**Try it:**
Scan the entries below for "family" and copy each line that holds it.
◆ ◆ ◆ ◆ ◆ ◆ ◆
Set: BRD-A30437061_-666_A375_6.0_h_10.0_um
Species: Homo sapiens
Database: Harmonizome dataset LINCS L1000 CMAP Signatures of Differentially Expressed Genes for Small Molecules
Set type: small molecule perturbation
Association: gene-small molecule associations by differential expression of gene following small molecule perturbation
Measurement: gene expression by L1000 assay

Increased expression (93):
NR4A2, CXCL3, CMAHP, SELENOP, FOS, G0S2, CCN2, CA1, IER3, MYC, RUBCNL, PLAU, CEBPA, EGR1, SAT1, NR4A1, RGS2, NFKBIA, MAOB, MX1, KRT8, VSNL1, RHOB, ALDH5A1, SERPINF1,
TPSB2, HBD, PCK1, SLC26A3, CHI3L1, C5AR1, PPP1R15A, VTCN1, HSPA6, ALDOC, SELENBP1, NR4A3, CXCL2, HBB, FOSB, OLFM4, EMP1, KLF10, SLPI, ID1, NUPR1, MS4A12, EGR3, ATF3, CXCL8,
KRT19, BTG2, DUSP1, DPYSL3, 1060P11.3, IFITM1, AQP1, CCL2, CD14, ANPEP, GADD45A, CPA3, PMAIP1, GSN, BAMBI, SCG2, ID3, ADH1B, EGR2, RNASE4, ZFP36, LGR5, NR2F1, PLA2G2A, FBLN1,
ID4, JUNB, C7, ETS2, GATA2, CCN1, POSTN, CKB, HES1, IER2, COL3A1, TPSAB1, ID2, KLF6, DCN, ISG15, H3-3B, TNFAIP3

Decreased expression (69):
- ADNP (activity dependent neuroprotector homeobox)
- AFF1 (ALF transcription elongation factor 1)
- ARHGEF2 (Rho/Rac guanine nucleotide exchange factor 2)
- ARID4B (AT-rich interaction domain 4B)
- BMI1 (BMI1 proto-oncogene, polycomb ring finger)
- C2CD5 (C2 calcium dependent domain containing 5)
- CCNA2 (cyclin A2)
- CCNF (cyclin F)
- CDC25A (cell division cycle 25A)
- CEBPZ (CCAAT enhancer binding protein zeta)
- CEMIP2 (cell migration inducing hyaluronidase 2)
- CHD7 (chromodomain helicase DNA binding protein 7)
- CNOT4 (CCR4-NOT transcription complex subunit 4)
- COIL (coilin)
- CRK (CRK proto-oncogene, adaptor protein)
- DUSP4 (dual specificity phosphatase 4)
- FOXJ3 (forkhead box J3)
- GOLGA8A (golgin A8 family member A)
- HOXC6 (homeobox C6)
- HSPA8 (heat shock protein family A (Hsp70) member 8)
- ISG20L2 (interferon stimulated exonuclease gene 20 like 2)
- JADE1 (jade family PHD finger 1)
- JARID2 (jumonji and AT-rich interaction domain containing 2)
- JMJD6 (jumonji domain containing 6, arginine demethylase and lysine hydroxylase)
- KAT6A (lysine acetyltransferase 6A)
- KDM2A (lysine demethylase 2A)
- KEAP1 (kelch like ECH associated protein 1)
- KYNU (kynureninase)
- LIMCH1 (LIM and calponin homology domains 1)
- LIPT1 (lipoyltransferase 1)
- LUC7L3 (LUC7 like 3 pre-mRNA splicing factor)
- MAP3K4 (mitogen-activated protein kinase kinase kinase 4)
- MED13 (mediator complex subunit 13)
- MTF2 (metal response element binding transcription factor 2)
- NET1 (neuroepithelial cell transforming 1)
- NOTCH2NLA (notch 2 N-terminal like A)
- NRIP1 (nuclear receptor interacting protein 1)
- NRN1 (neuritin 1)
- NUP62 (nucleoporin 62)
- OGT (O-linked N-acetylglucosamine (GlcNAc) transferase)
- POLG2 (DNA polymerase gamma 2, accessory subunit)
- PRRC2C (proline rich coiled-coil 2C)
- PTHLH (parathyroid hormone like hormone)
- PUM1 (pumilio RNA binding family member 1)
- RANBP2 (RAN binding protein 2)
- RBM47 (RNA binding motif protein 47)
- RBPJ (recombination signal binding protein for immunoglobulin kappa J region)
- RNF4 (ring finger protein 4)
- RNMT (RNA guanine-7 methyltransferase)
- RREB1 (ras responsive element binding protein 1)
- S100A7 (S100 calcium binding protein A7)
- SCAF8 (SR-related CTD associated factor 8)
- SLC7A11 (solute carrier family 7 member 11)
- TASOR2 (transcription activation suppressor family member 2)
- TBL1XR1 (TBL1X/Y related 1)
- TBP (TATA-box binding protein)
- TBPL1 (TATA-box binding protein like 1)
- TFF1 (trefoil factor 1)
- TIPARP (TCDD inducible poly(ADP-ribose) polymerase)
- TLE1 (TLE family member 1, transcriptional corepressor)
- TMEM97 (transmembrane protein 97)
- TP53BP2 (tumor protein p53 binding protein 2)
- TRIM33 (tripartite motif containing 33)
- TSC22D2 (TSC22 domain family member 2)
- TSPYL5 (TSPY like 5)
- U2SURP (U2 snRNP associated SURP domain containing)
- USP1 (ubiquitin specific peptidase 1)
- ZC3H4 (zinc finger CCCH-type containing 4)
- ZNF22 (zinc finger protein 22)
◆ ◆ ◆ ◆ ◆ ◆ ◆
**Solution below:**
- GOLGA8A (golgin A8 family member A)
- HSPA8 (heat shock protein family A (Hsp70) member 8)
- JADE1 (jade family PHD finger 1)
- PUM1 (pumilio RNA binding family member 1)
- SLC7A11 (solute carrier family 7 member 11)
- TASOR2 (transcription activation suppressor family member 2)
- TLE1 (TLE family member 1, transcriptional corepressor)
- TSC22D2 (TSC22 domain family member 2)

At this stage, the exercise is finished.